The dorozoku website is not the first digital map to draw controversy over what it details. Oshimaland logs "stigmatised properties" in Japan and around the world, where murders, suicides and fires have taken place. Recently, new users of the dorozoku map have tried to log public nuisance complaints in Taiwan, Portugal, Germany and Britain, but postings are limited to Japan for legal reasons.
The mapping site does not permit comments directly targeting private residences or schools, but it does allow references to unattended children playing on nearby roads, noting that it was ultimately the responsibility of parents and schools to supervise children at all times.
Experts see a growing intolerance toward children at play as some in the country's aging population become less familiar with the sounds of small children. Over the years, residents in various districts have campaigned against the construction of nursery schools, even as parents have called for more affordable day care options and economists are worried that people in Japan, which has the oldest population, aren't having enough babies. Kobe residents sued a nursery school in 2016 over playground cacophony, but the case was dismissed in 2017.
Public parks are plastered with signs prohibiting all sorts of activities in response to nuisance complaints from residents. The Nishi-Ikebukuro Park in Toshima, Tokyo, has drawn attention for its bans on 45 different activities, such as skateboarding, jumping rope and soccer.
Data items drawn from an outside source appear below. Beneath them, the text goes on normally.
## Reaction sequence 6
1. Sulfate <=> Adenylyl sulfate. ATP + Sulfate <=> Diphosphate + Adenylyl sulfate (R00529, EC 2.7.7.4). Catalysed by sulfate adenylyltransferase subunit 1: cysN (DR96_234); sulfate adenylyltransferase subunit 2: cysD (DR96_235).
2. Adenylyl sulfate <=> 3'-Phosphoadenylyl sulfate. ATP + Adenylyl sulfate <=> ADP + 3'-Phosphoadenylyl sulfate (R00509, EC 2.7.1.25). Catalysed by adenylylsulfate kinase: cysC (DR96_233).
3. 3'-Phosphoadenylyl sulfate <=> Sulfite. Thioredoxin + 3'-Phosphoadenylyl sulfate <=> Thioredoxin disulfide + Sulfite + Adenosine 3',5'-bisphosphate (R02021, EC 1.8.4.8). Catalysed by phosphoadenosine phosphosulfate reductase: cysH (DR96_242).
4. Sulfite <=> Hydrogen sulfide. Hydrogen sulfide + 3 NADP+ + 3 H2O <=> Sulfite + 3 NADPH + 3 H+ (R00858, EC 1.8.1.2). Catalysed by sulfite reductase (NADPH) flavoprotein alpha-component: DR96_244; sulfite reductase (NADPH) hemoprotein beta-component: cysI (DR96_243).

## Reaction sequence 7
1. Acetyl-CoA <=> Acetyl phosphate. Acetyl-CoA + Orthophosphate <=> CoA + Acetyl phosphate (R00230, EC 2.3.1.8). Catalysed by phosphate acetyltransferase: pta (DR96_3652).
2. Acetyl phosphate <=> Acetate. ATP + Acetate <=> ADP + Acetyl phosphate (R00315, EC 2.7.2.1). Catalysed by acetate kinase: ackA (DR96_3651).

## Reaction sequence 8
1. CO2 + D-Ribulose 1,5-bisphosphate <=> 3-Phospho-D-glycerate. Reaction R00024. No gene of this genome is placed on this step.
2. 3-Phospho-D-glycerate <=> 3-Phospho-D-glyceroyl phosphate. ATP + 3-Phospho-D-glycerate <=> ADP + 3-Phospho-D-glyceroyl phosphate (R01512, EC 2.7.2.3). Catalysed by phosphoglycerate kinase: pgk (DR96_1937).
3. 3-Phospho-D-glyceroyl phosphate <=> D-Glyceraldehyde 3-phosphate. D-Glyceraldehyde 3-phosphate + Orthophosphate + NAD+ <=> 3-Phospho-D-glyceroyl phosphate + NADH + H+ (R01061, EC 1.2.1.12). Catalysed by glyceraldehyde 3-phosphate dehydrogenase (phosphorylating): gap (DR96_3294).
4. D-Glyceraldehyde 3-phosphate <=> Glycerone phosphate (R01015, EC 5.3.1.1). Catalysed by triosephosphate isomerase (TIM): tpiA (DR96_989).
5. D-Glyceraldehyde 3-phosphate + Glycerone phosphate <=> D-Fructose 1,6-bisphosphate. D-Fructose 1,6-bisphosphate <=> Glycerone phosphate + D-Glyceraldehyde 3-phosphate (R01068, EC 4.1.2.13). Catalysed by fructose-bisphosphate aldolase, class II: fbaA (DR96_1938); fructose-bisphosphate aldolase, class I: fbaB (DR96_3426).
6. D-Fructose 1,6-bisphosphate <=> D-Fructose 6-phosphate. D-Fructose 1,6-bisphosphate + H2O <=> D-Fructose 6-phosphate + Orthophosphate (R00762, EC 3.1.3.11). Catalysed by fructose-1,6-bisphosphatase II: glpX (DR96_2653); fructose-1,6-bisphosphatase I: fbp (DR96_763).
7. D-Fructose 6-phosphate + D-Glyceraldehyde 3-phosphate <=> D-Erythrose 4-phosphate + D-Xylulose 5-phosphate. Reaction R01067 (tkt), as in step 8 of reaction sequence 1.
8. D-Erythrose 4-phosphate + Glycerone phosphate <=> Sedoheptulose 1,7-bisphosphate. Sedoheptulose 1,7-bisphosphate <=> Glycerone phosphate + D-Erythrose 4-phosphate (R01829, EC 4.1.2.13). Catalysed by fructose-bisphosphate aldolase, class II: fbaA; fructose-bisphosphate aldolase, class I: fbaB.
9. From the product of step 7: D-Erythrose 4-phosphate + D-Fructose 6-phosphate <=> Sedoheptulose 7-phosphate + D-Glyceraldehyde 3-phosphate. Reaction R08575 (tal), as in step 7 of reaction sequence 1.
10. From the product of step 8: Sedoheptulose 1,7-bisphosphate <=> Sedoheptulose 7-phosphate. Reaction R01845. No gene of this genome is placed on this step.
11. Sedoheptulose 7-phosphate + D-Glyceraldehyde 3-phosphate <=> D-Ribose 5-phosphate + D-Xylulose 5-phosphate. Reaction R01641 (tkt), as in step 6 of reaction sequence 1.
12. D-Ribose 5-phosphate <=> D-Ribulose 5-phosphate. Reaction R01056 (rpiA), as in step 5 of reaction sequence 1.
13. From the product of step 11: D-Xylulose 5-phosphate <=> D-Ribulose 5-phosphate. Reaction R01529 (rpe), as in step 4 of reaction sequence 1.
14. D-Ribulose 5-phosphate <=> D-Ribulose 1,5-bisphosphate. ATP + D-Ribulose 5-phosphate <=> ADP + D-Ribulose 1,5-bisphosphate (R01523, EC 2.7.1.19). Catalysed by phosphoribulokinase: DR96_1428.

## Reaction sequence 9
1. Acetyl-CoA <=> Pyruvate. Reaction R01196 or R10866. No gene of this genome is placed on this step.
2. Pyruvate <=> Phosphoenolpyruvate. ATP + Pyruvate + H2O <=> AMP + Phosphoenolpyruvate + Orthophosphate (R00199, EC 2.7.9.2). Catalysed by pyruvate, water dikinase: ppsA (DR96_2803).
3. Phosphoenolpyruvate <=> Oxaloacetate. Orthophosphate + Oxaloacetate <=> H2O + Phosphoenolpyruvate + CO2 (R00345, EC 4.1.1.31). Catalysed by phosphoenolpyruvate carboxylase: DR96_954.
4. Oxaloacetate <=> (S)-Malate. Reaction R00342 (mdh), as in step 8 of reaction sequence 3.
5. (S)-Malate <=> Fumarate. Reaction R01082 (fumB, fumC), as in step 7 of reaction sequence 3.
6. Fumarate <=> Succinate. Reaction R02164 (sdhA, sdhB, sdhC, sdhD, frdA, frdB, frdC, frdD), as in step 6 of reaction sequence 3.
7. Succinate <=> Succinyl-CoA. ATP + Succinate + CoA <=> ADP + Orthophosphate + Succinyl-CoA (R00405, EC 6.2.1.5). Catalysed by succinyl-CoA synthetase alpha subunit: sucD (DR96_2212); succinyl-CoA synthetase beta subunit: sucC (DR96_2211).
8. Succinyl-CoA <=> 2-Oxoglutarate. Reaction R01197. No gene of this genome is placed on this step.
9. 2-Oxoglutarate <=> Isocitrate. Isocitrate + NADP+ <=> 2-Oxoglutarate + CO2 + NADPH + H+ (R00267, EC 1.1.1.42). Catalysed by isocitrate dehydrogenase: icd (DR96_3454).
10. Isocitrate <=> cis-Aconitate. Isocitrate <=> cis-Aconitate + H2O (R01900, EC 4.2.1.3). Catalysed by aconitate hydratase: acnA; aconitate hydratase 2 / 2-methylisocitrate dehydratase: acnB.
11. cis-Aconitate <=> Citrate. Citrate <=> cis-Aconitate + H2O (R01325, EC 4.2.1.3). Catalysed by aconitate hydratase: acnA; aconitate hydratase 2 / 2-methylisocitrate dehydratase: acnB.
12. Citrate <=> (3S)-Citryl-CoA. Reaction R01322. No gene of this genome is placed on this step.
13. (3S)-Citryl-CoA <=> Oxaloacetate + Acetyl-CoA. Reaction R00354. No gene of this genome is placed on this step.

## Reaction sequence 10
1. Nitrate => Nitrite. Nitrite + Acceptor + H2O <=> Nitrate + Reduced acceptor (R00798, EC 1.7.99.-). Catalysed by nitrate reductase / nitrite oxidoreductase, alpha subunit: DR96_1651; nitrate reductase / nitrite oxidoreductase, beta subunit: narH (DR96_1652); nitrate reductase gamma subunit: narI (DR96_1654); nitrate reductase (cytochrome): napA (DR96_39); nitrate reductase (cytochrome), electron transfer subunit: DR96_36. Alternatively: Nitrate + Hydroquinone <=> Nitrite + Quinone + H2O (R09497, EC 1.7.5.1). Catalysed by nitrate reductase / nitrite oxidoreductase, alpha subunit: DR96_1651; nitrate reductase / nitrite oxidoreductase, beta subunit: narH; nitrate reductase gamma subunit: narI. Alternatively: 2 Ferrocytochrome + Nitrate <=> 2 Ferricytochrome + Nitrite + H2O (R03071, EC 1.9.6.1). Catalysed by nitrate reductase (cytochrome): napA.
2. Nitrite <=> Ammonia. Ammonia + 2 H2O + 6 Ferricytochrome c <=> Nitrite + 6 Ferrocytochrome c + 6 H+ (R05712, EC 1.7.2.2). Catalysed by nitrite reductase (cytochrome c-552): nrfA (DR96_42).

A local official said the bans stemmed from a decade's worth of complaints.
Ko Fujii, founder and chief executive of public affairs agency Makaira and a visiting professor at Tama University's Center for Rule-making Strategies in Tokyo, noted incidents in recent years in which disgruntled commuters harassed mothers who carried babies on public transportation.
The father of two young children, Fujii said that he had plastered a sticker bearing the slogan "We love babies, it's OK to cry," in order to show support to fellow parents.
"I think some people are purely just so frustrated with city life that they can become this insidious," he said.
Japan has seen no shortage of noise disputes between neighbours. A 38-year-old construction worker was stabbed to death at his parents' apartment in Tokyo in May by a 60-year-old resident of the building, who told police he "could not stand the loud footsteps and voices."
On Wednesday, a couple in Kyoto won a case against six neighbours, whom they had sued for harassment over noise disputes that concern their children. When reached by telephone, one of the plaintiffs, Shu Murayama, said that he considered the map a helpful resource for others.
"You can avoid troubles with this," he said, adding that he had noticed complaints pinned in his own neighbourhood.